MATERIALS PROVIDED:
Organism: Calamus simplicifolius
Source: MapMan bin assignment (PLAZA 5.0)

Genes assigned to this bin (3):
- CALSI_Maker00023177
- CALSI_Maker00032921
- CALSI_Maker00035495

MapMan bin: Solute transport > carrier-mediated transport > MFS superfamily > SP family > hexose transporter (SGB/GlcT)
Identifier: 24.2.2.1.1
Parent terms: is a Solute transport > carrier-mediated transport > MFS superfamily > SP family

WHAT IS NEEDED: Only the lines from the one containing "MapMan bin: Solute" through the end of the entries above belong in the answer; repeat them exactly.

ANSWER SECTION:
MapMan bin: Solute transport > carrier-mediated transport > MFS superfamily > SP family > hexose transporter (SGB/GlcT)
Identifier: 24.2.2.1.1
Parent terms: is a Solute transport > carrier-mediated transport > MFS superfamily > SP family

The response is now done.